### EXERCISE OBJECTIVE
The records below are made of lines; count those holding the word "hydroxyheptanoic" and give the number only.

[[ TASK MATERIAL, beginning ]]

3904. Transport of 1-Stearoylglycerophosphocholine, EC 3.6.3.44, 3.6.3.1
   ATP [cytosol] + H2O [cytosol] + 1-Stearoylglycerophosphocholine [cytosol] => ADP [cytosol] + H+ [cytosol] + Pi [cytosol] + 1-Stearoylglycerophosphocholine [extracellular]
   Genes: ABCB4 or ATP8B1 or ATP8B2 or ABCA1 or ATP10A
   Evidence: PMID 9070263, 11355874, 25947375 Closed in the default model.

3905. Transport of 1-Stearoylglycerophosphocholine, Vescicular, EC 3.6.3.44, 3.6.3.1
   1-Stearoylglycerophosphocholine [extracellular] => 1-Stearoylglycerophosphocholine [cytosol]
   Evidence: PMID 10856719 Closed in the default model.

3906. Transport of 1-Didecanoylglycerophosphoethanolamine (C12:0 Pe), EC 3.6.3.1
   ATP [cytosol] + H2O [cytosol] + 1-Didecanoylglycerophosphoethanolamine (C12:0 Pe) [cytosol] => ADP [cytosol] + H+ [cytosol] + Pi [cytosol] + 1-Didecanoylglycerophosphoethanolamine (C12:0 Pe) [extracellular]
   Genes: ATP11A or ATP11C
   Evidence: PMID 25947375

3907. Transport of 1-Didecanoylglycerophosphoethanolamine (C12:0 Pe), Vescicular, EC 3.6.3.44, 3.6.3.1
   1-Didecanoylglycerophosphoethanolamine (C12:0 Pe) [extracellular] => 1-Didecanoylglycerophosphoethanolamine (C12:0 Pe) [cytosol]
   Evidence: PMID 10856719

3908. Transport of 1-Tridecanoylglycerophosphoethanolamine (C13:0 Pe), EC 3.6.3.1
   ATP [cytosol] + H2O [cytosol] + 1-Tridecanoylglycerophosphoethanolamine (C13:0 Pe) [cytosol] => ADP [cytosol] + H+ [cytosol] + Pi [cytosol] + 1-Tridecanoylglycerophosphoethanolamine (C13:0 Pe) [extracellular]
   Genes: ATP11A or ATP11C
   Evidence: PMID 25947375

3909. Transport of 1-Tridecanoylglycerophosphoethanolamine (C13:0 Pe), Vescicular, EC 3.6.3.44, 3.6.3.1
   1-Tridecanoylglycerophosphoethanolamine (C13:0 Pe) [extracellular] => 1-Tridecanoylglycerophosphoethanolamine (C13:0 Pe) [cytosol]
   Evidence: PMID 10856719

3910. Transport of 1-Myristoylglycerophosphoethanolamine (C14:0 Pe), EC 3.6.3.1
   ATP [cytosol] + H2O [cytosol] + 1-Myristoylglycerophosphoethanolamine (C14:0 Pe) [cytosol] => ADP [cytosol] + H+ [cytosol] + Pi [cytosol] + 1-Myristoylglycerophosphoethanolamine (C14:0 Pe) [extracellular]
   Genes: ATP11A or ATP11C
   Evidence: PMID 25947375

3911. Transport of 1-Myristoylglycerophosphoethanolamine (C14:0 Pe), Vescicular, EC 3.6.3.44, 3.6.3.1
   1-Myristoylglycerophosphoethanolamine (C14:0 Pe) [extracellular] => 1-Myristoylglycerophosphoethanolamine (C14:0 Pe) [cytosol]
   Evidence: PMID 10856719

3912. Transport of 1-Pentadecanoylglycerophosphoethanolamine (C15:0 Pe), EC 3.6.3.1
   ATP [cytosol] + H2O [cytosol] + 1-Pentadecanoylglycerophosphoethanolamine (C15:0 Pe) [cytosol] => ADP [cytosol] + H+ [cytosol] + Pi [cytosol] + 1-Pentadecanoylglycerophosphoethanolamine (C15:0 Pe) [extracellular]
   Genes: ATP11A or ATP11C
   Evidence: PMID 25947375
CoA synthesis in Enterococcus faecalis ERV65
Subsystem of AGORA2 Enterococcus faecalis ERV65, a genome-scale metabolic model of Enterococcus faecalis ERV65, version 2.01. It holds 12 reactions and 15 genes.

reaction | equation | compartment | EC | gene rule | PMID
ACPS1: acyl-carrier protein synthase | apoprotein + CoA => acyl carrier protein + H+ + adenosine 3,5-bismonophosphate(4-) | cytosol | 2.7.8.7 | HMPREF1337_RS04570 or (WP_002383423.1 or HMPREF1337_RS17200) | -
r0578: ATP:Pantothenate 4-Phosphotransferase | ATP + pantetheine <=> ADP + H+ + Pantetheine 4-phosphate | cytosol | 2.7.1.33 | 1134794.3.450_7.peg | -
PTPAT: Phosphopantetheine Adenylyltransferase (Ec 2.7.7.3) | ATP + H+ + Pantetheine 4-phosphate => Dephospho-CoA + Diphosphate | cytosol | - | 1134794.3.1790_15.peg | -
DPCOAK: Dephospho Coenzyme A Kinase | ATP + Dephospho-CoA => ADP + CoA + H+ | cytosol | 2.7.1.24 | 1134794.3.180_12.peg | -
2DHPL: 2 dehydropantoate formaldehyde lyase 3 methyl 2 oxobutanoate forming | 2-Dehydropantoate <=> 3-methyl-2-oxobutanoate + formaldehyde | cytosol | - | HMPREF1337_RS11535 | -
MOHMT: 3-methyl-2-oxobutanoate hydroxymethyltransferase | 3-methyl-2-oxobutanoate + H2O + 5,10-Methylenetetrahydrofolate => 2-Dehydropantoate + 5,6,7,8-Tetrahydrofolate | cytosol | 2.1.2.11 | 1134794.3.2790.peg | -
DPR: 2-dehydropantoate 2-reductase | 2-Dehydropantoate + H+ + NADPH => NADP+ + (R)-Pantoate | cytosol | 1.1.1.169 | 1134794.3.1404.peg or 1134794.3.1783.peg | -
PANTS: pantothenate synthase | beta-alanine + ATP + (R)-Pantoate => AMP + H+ + (R)-Pantothenate + Diphosphate | cytosol | 6.3.2.1 | 1134794.3.2788.peg or 1134794.3.2789.peg | -
PNTK: Pantothenate Kinase | ATP + (R)-Pantothenate => D-4-Phosphopantothenate + ADP + H+ | cytosol | 2.7.1.33 | 1134794.3.450_7.peg | -
PPNCL3: Phosphopantothenate-Cysteine Ligase | D-4-Phosphopantothenate + ATP + L-cysteine => N-((R)-4-Phosphopantothenoyl)-L-cysteine + AMP + H+ + Diphosphate | cytosol | 6.3.2.-, 6.3.2.5 | HMPREF1337_RS06980 | -
PPCDC: Phosphopantothenoylcysteine Decarboxylase | N-((R)-4-Phosphopantothenoyl)-L-cysteine + H+ => CO2 + Pantetheine 4-phosphate | cytosol | 4.1.1.36 | 1134794.3.631.peg | -
r0671: (R)-4-Phosphopantothenate:L-Cysteine Ligase Ec:6.3.2.5 | D-4-Phosphopantothenate + CTP + L-cysteine => N-((R)-4-Phosphopantothenoyl)-L-cysteine + CMP + H+ + Diphosphate | cytosol | 6.3.2.5 | 1134794.3.632.peg | -
Glycerol-3-phosphate dehydrogenase [NAD(+)], cytoplasmic (gene GPD1, UniProt P21695, HMDBP00837, locus 12q12-q13); also called GPD-C, GPDH-C (part 6 of 162)

Organism: Homo sapiens

Pathways
- 3 hydroxy 5Z tetradecenic acid + ATP + CoA -> 3 hydroxy 5Z tetradecenyl CoA + AMP + Diphosphate in the cytosol. R 3 Hydroxyacid Acyl CoA Synthetase  C141, encoded by k141_92_46.
- 3 oxo 7Z tetradecenyl CoA + H+ + NADPH <-> (R)-3-hydroxy-cis-myristol-7-eoyl-CoA + NADP+ in the cytosol. R  Hydroxyacyl CoANADP oxidoreductase, encoded by k141_45_36.
- (R)-3-hydroxy-cis-myristol-7-eoyl-CoA <-> H2O + Trans cis tetradeca 2 7 dienoyl CoA in the cytosol. 3 hydroxyacyl Coa dehydratase   3R  3 hydroxy  7Z  tetradecenyl CoA, encoded by k141_77_9.
- (R)-3-hydroxy-cis-myristol-7-eoyl-CoA + H2O -> 3 hydroxy cis myristol 7 en + CoA + H+ in the cytosol. R hydroxy acyl CoA thioesterase  C141, no gene assigned.
- 3 hydroxy cis myristol 7 en + ATP + CoA -> (R)-3-hydroxy-cis-myristol-7-eoyl-CoA + AMP + Diphosphate in the cytosol. R 3 Hydroxyacid Acyl CoA Synthetase  C141, encoded by k141_92_46.
- 3 oxo 5Z 8Z tetradec dienyl CoA + H+ + NADPH <-> 3 hydroxy 5Z 8Z tetradecedienyl CoA + NADP+ in the cytosol. R  Hydroxyacyl CoANADP oxidoreductase, encoded by k141_45_36.
- 3 hydroxy 5Z 8Z tetradecedienyl CoA <-> H2O + Trans cis cis tetradec 2 5 8 trienoyl CoA in the cytosol. 3 hydroxyacyl Coa dehydratase   3R  3 hydroxy 5Z 8Z  tetradecedienyl CoA, encoded by k141_77_9.
- 3 hydroxy 5Z 8Z tetradecedienyl CoA + H2O -> 3 hydroxy 5Z 8Z tetradecedienic acid + CoA + H+ in the cytosol. R hydroxy acyl CoA thioesterase  C142, no gene assigned.
- 3 hydroxy 5Z 8Z tetradecedienic acid + ATP + CoA -> 3 hydroxy 5Z 8Z tetradecedienyl CoA + AMP + Diphosphate in the cytosol. R 3 Hydroxyacid Acyl CoA Synthetase  C142, encoded by k141_92_46.
- 3-Oxohexanoyl-CoA + H+ + NADPH <-> (R)-Hydroxyhexanoyl-CoA + NADP+ in the cytosol. 3R  3 Hydroxyacyl CoANADP oxidoreductase (EC 1.1.1.36), encoded by k141_45_36.
- (R)-Hydroxyhexanoyl-CoA <-> H2O + Trans-Hex-2-enoyl-CoA in the cytosol. 3 hydroxyacyl Coa dehydratase   3R  3 hydroxyhexanoyl CoA, encoded by k141_77_9.
- (R)-Hydroxyhexanoyl-CoA + H2O -> 3 hydroxyhexanoic acid + CoA + H+ in the cytosol. R hydroxy acyl CoA thioesterase  C60, no gene assigned.
- 3 hydroxyhexanoic acid + ATP + CoA -> (R)-Hydroxyhexanoyl-CoA + AMP + Diphosphate in the cytosol. R 3 Hydroxyacid Acyl CoA Synthetase  C60, encoded by k141_92_46.
- 3 oxoheptanoyl CoA + H+ + NADPH <-> 3 Hydroxyheptanoyl CoA + NADP+ in the cytosol. 3R  3 Hydroxyacyl CoANADP oxidoreductase, encoded by k141_45_36.
- 3 Hydroxyheptanoyl CoA <-> H2O + Hep 2 enoyl CoA in the cytosol. 3 hydroxyacyl Coa dehydratase   3R  3 hydroxyheptanoyl CoA, encoded by k141_77_9.
- 3 Hydroxyheptanoyl CoA + H2O -> 3 hydroxyheptanoic acid + CoA + H+ in the cytosol. R hydroxy acyl CoA thioesterase  C70, no gene assigned.
- 3 hydroxyheptanoic acid + ATP + CoA -> 3 Hydroxyheptanoyl CoA + AMP + Diphosphate in the cytosol. R 3 Hydroxyacid Acyl CoA Synthetase  C70, encoded by k141_92_46.
- 3 Oxononanoyl CoA + H+ + NADPH <-> 3 Hydroxynonanoyl CoA + NADP+ in the cytosol. 3R  3 Hydroxyacyl CoANADP oxidoreductase, encoded by k141_45_36.
- 3 Hydroxynonanoyl CoA <-> H2O + Nona 2 enoyl CoA in the cytosol. 3 hydroxyacyl Coa dehydratase   3R  3 hydroxynonanoyl CoA, encoded by k141_77_9.
- 3 Hydroxynonanoyl CoA + H2O -> 3 hydroxynonanoic acid + CoA + H+ in the cytosol. R hydroxy acyl CoA thioesterase  C90, no gene assigned.
- 3 hydroxynonanoic acid + ATP + CoA -> 3 Hydroxynonanoyl CoA + AMP + Diphosphate in the cytosol. R 3 Hydroxyacid Acyl CoA Synthetase  C90, encoded by k141_92_46.
- 3 Oxophenyldecanoyl CoA + H+ + NADPH <-> 3 Hydroxyphenyldecanoyl CoA + NADP+ in the cytosol. R  Hydroxyacyl CoANADP oxidoreductase, encoded by k141_45_36.
- 3 Hydroxyphenyldecanoyl CoA <-> H2O + Phenyl deca 2 enoyl CoA in the cytosol. 3 hydroxyacyl Coa dehydratase   3R  3 hydroxyphenyldecanoyl CoA, encoded by k141_77_9.
- 3 Hydroxyphenyldecanoyl CoA + H2O -> 3 Hydroxy 10 phenyldecanoic acid + CoA + H+ in the cytosol. R hydroxy phenyl acyl CoA thioesterase  Phenyl C100, no gene assigned.
- 3 Hydroxy 10 phenyldecanoic acid + ATP + CoA -> 3 Hydroxyphenyldecanoyl CoA + AMP + Diphosphate in the cytosol. R 3 Hydroxyacid Acyl CoA Synthetase  Phenyl C100, encoded by k141_92_46.
- 3 Oxophenylbutanoyl CoA + H+ + NADPH <-> 3 Hydroxyphenylbutanoyl CoA + NADP+ in the cytosol. R  Hydroxyacyl CoANADP oxidoreductase, encoded by k141_45_36.
- 3 Hydroxyphenylbutanoyl CoA <-> H2O + 4 Phenyl but 2 enoyl CoA in the cytosol. 3 hydroxyacyl Coa dehydratase   3R  3 hydroxyphenylbutanoyl CoA, encoded by k141_77_9.
- 3 Hydroxyphenylbutanoyl CoA + H2O -> 3 Hydroxyphenylbutanoic acid + CoA + H+ in the cytosol. R hydroxy phenyl acyl CoA thioesterase  Phenyl C40, no gene assigned.
- 3 Hydroxyphenylbutanoic acid + ATP + CoA -> 3 Hydroxyphenylbutanoyl CoA + AMP + Diphosphate in the cytosol. R 3 Hydroxyacid Acyl CoA Synthetase  Phenyl C40, encoded by k141_92_46.
- 3 Oxophenylpentanoyl CoA + H+ + NADPH <-> 3 Hydroxyphenylpentanoyl CoA + NADP+ in the cytosol. R  Hydroxyacyl CoANADP oxidoreductase, encoded by k141_45_36.
- 3 Hydroxyphenylpentanoyl CoA <-> H2O + Phenyl pent 2 enoyl CoA in the cytosol. 3 hydroxyacyl Coa dehydratase   3R  3 hydroxyphenylpentanoyl CoA, encoded by k141_77_9.
- 3 Hydroxyphenylpentanoyl CoA + H2O -> 3 Hydroxy 5 phenylpentanoic acic + CoA + H+ in the cytosol. R hydroxy phenyl acyl CoA thioesterase  Phenyl C50, no gene assigned.
- 3 Hydroxy 5 phenylpentanoic acic + ATP + CoA -> 3 Hydroxyphenylpentanoyl CoA + AMP + Diphosphate in the cytosol. R 3 Hydroxyacid Acyl CoA Synthetase  Phenyl C50, encoded by k141_92_46.
- 3 Oxophenylhexanoyl CoA + H+ + NADPH <-> 3 Hydroxyphenylhexanoyl CoA + NADP+ in the cytosol. R  Hydroxyacyl CoANADP oxidoreductase, encoded by k141_45_36.
- 3 Hydroxyphenylhexanoyl CoA <-> H2O + Phenyl hexa 2 enoyl CoA in the cytosol. 3 hydroxyacyl Coa dehydratase   3R  3 hydroxyphenylhexanoyl CoA, encoded by k141_77_9.
- 3 Hydroxyphenylhexanoyl CoA + H2O -> 3 Hydroxy 6 phenylhexanoic acid + CoA + H+ in the cytosol. R hydroxy phenyl acyl CoA thioesterase  Phenyl C60, no gene assigned.
- 3 Hydroxy 6 phenylhexanoic acid + ATP + CoA -> 3 Hydroxyphenylhexanoyl CoA + AMP + Diphosphate in the cytosol. R 3 Hydroxyacid Acyl CoA Synthetase  Phenyl C60, encoded by k141_92_46.
- 3 Oxophenylheptanoyl CoA + H+ + NADPH <-> 3 Hydroxyphenylheptanoyl CoA + NADP+ in the cytosol. R  Hydroxyacyl CoANADP oxidoreductase, encoded by k141_45_36.
- 3 Hydroxyphenylheptanoyl CoA <-> H2O + Phenyl hepta 2 enoyl CoA in the cytosol. 3 hydroxyacyl Coa dehydratase   3R  3 hydroxyphenylheptanoyl CoA, encoded by k141_77_9.
- 3 Hydroxyphenylheptanoyl CoA + H2O -> 3 Hydroxy 7 phenylheptanoic acid + CoA + H+ in the cytosol. R hydroxy phenyl acyl CoA thioesterase  Phenyl C70, no gene assigned.
- 3 Hydroxy 7 phenylheptanoic acid + ATP + CoA -> 3 Hydroxyphenylheptanoyl CoA + AMP + Diphosphate in the cytosol. R 3 Hydroxyacid Acyl CoA Synthetase  Phenyl C70, encoded by k141_92_46.
- 3 Oxophenyloctanoyl CoA + H+ + NADPH <-> 3 Hydroxyphenyloctanoyl CoA + NADP+ in the cytosol. R  Hydroxyacyl CoANADP oxidoreductase, encoded by k141_45_36.
- 3 Hydroxyphenyloctanoyl CoA <-> H2O + Phenyl octa 2 enoyl CoA in the cytosol. 3 hydroxyacyl Coa dehydratase   3R  3 hydroxyphenyloctanoyl CoA, encoded by k141_77_9.
- 3 Hydroxyphenyloctanoyl CoA + H2O -> 3 Hydroxy 8 phenyloctanoic acid + CoA + H+ in the cytosol. R hydroxy phenyl acyl CoA thioesterase  Phenyl C80, no gene assigned.
- 3 Hydroxy 8 phenyloctanoic acid + ATP + CoA -> 3 Hydroxyphenyloctanoyl CoA + AMP + Diphosphate in the cytosol. R 3 Hydroxyacid Acyl CoA Synthetase  Phenyl C80, encoded by k141_92_46.
- 3 Oxophenylnonanoyl CoA + H+ + NADPH <-> 3 Hydroxyphenylnonanoyl CoA + NADP+ in the cytosol. R  Hydroxyacyl CoANADP oxidoreductase, encoded by k141_45_36.
- 3 Hydroxyphenylnonanoyl CoA <-> H2O + Phenyl nona 2 enoyl CoA in the cytosol. 3 hydroxyacyl Coa dehydratase   3R  3 hydroxyphenylnonanoyl CoA, encoded by k141_77_9.
- 3 Hydroxyphenylnonanoyl CoA + H2O -> 3 Hydroxy 9 phenylnonanoic acid + CoA + H+ in the cytosol. R hydroxy phenyl acyl CoA thioesterase  Phenyl C90, no gene assigned.
- 3 Hydroxy 9 phenylnonanoic acid + ATP + CoA -> 3 Hydroxyphenylnonanoyl CoA + AMP + Diphosphate in the cytosol. R 3 Hydroxyacid Acyl CoA Synthetase  Phenyl C90, encoded by k141_92_46.
- 3 Oxo 6 acetylthiohexanoyl CoA + H+ + NADPH <-> 3 Hydroxy 6 acetylthiohexanoyl CoA + NADP+ in the cytosol. R  Hydroxyacyl CoANADP oxidoreductase, encoded by k141_45_36.
- 3 Hydroxy 6 acetylthiohexanoyl CoA <-> 6 acetylthiohex 2 enoyl CoA + H2O in the cytosol. 3 hydroxyacyl Coa dehydratase   3R  3 hydroxy 6 acetylthiohexanoyl CoA, encoded by k141_77_9.
- 3 Hydroxy 6 acetylthiohexanoyl CoA + H2O -> 3 Hydroxy 6acetylthiohexanoic acid + CoA + H+ in the cytosol. R hydroxy acetylthio acyl CoA thioesterase  Acetylthio C60, no gene assigned.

[[ TASK MATERIAL, end ]]

### SOLUTION TO THE PROBLEM
2